_What is required_: Everything from the line containing "- hsa-miR-19b-3p" to the end of the listing is to be set down exactly, both ends included, and nothing before it.

_Data for this exercise_:
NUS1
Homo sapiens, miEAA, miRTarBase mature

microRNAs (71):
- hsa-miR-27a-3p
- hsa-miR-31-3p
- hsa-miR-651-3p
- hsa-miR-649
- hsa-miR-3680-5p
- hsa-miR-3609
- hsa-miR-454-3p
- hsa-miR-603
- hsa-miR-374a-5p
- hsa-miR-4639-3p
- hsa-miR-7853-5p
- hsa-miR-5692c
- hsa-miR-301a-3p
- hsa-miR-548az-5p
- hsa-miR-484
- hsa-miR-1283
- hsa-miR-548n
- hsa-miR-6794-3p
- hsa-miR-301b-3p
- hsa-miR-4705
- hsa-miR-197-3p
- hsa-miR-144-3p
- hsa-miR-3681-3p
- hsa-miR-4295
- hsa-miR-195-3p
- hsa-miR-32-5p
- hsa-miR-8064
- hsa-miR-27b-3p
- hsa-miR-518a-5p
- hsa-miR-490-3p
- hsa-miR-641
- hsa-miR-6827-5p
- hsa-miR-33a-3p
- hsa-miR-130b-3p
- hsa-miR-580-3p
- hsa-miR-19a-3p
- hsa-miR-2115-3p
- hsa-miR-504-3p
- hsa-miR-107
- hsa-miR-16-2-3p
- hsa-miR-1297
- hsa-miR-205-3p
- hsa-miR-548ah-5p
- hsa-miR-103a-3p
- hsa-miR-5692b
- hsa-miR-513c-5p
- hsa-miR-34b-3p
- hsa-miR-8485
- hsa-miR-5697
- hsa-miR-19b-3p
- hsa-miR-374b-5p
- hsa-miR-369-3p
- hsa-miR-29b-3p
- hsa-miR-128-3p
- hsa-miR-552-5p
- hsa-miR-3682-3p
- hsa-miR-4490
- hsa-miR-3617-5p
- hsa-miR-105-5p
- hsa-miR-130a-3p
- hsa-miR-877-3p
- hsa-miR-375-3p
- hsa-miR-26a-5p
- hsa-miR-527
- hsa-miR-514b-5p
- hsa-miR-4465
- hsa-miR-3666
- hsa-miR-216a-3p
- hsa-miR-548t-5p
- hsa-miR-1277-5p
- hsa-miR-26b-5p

_Answer for this exercise_:
- hsa-miR-19b-3p
- hsa-miR-374b-5p
- hsa-miR-369-3p
- hsa-miR-29b-3p
- hsa-miR-128-3p
- hsa-miR-552-5p
- hsa-miR-3682-3p
- hsa-miR-4490
- hsa-miR-3617-5p
- hsa-miR-105-5p
- hsa-miR-130a-3p
- hsa-miR-877-3p
- hsa-miR-375-3p
- hsa-miR-26a-5p
- hsa-miR-527
- hsa-miR-514b-5p
- hsa-miR-4465
- hsa-miR-3666
- hsa-miR-216a-3p
- hsa-miR-548t-5p
- hsa-miR-1277-5p
- hsa-miR-26b-5p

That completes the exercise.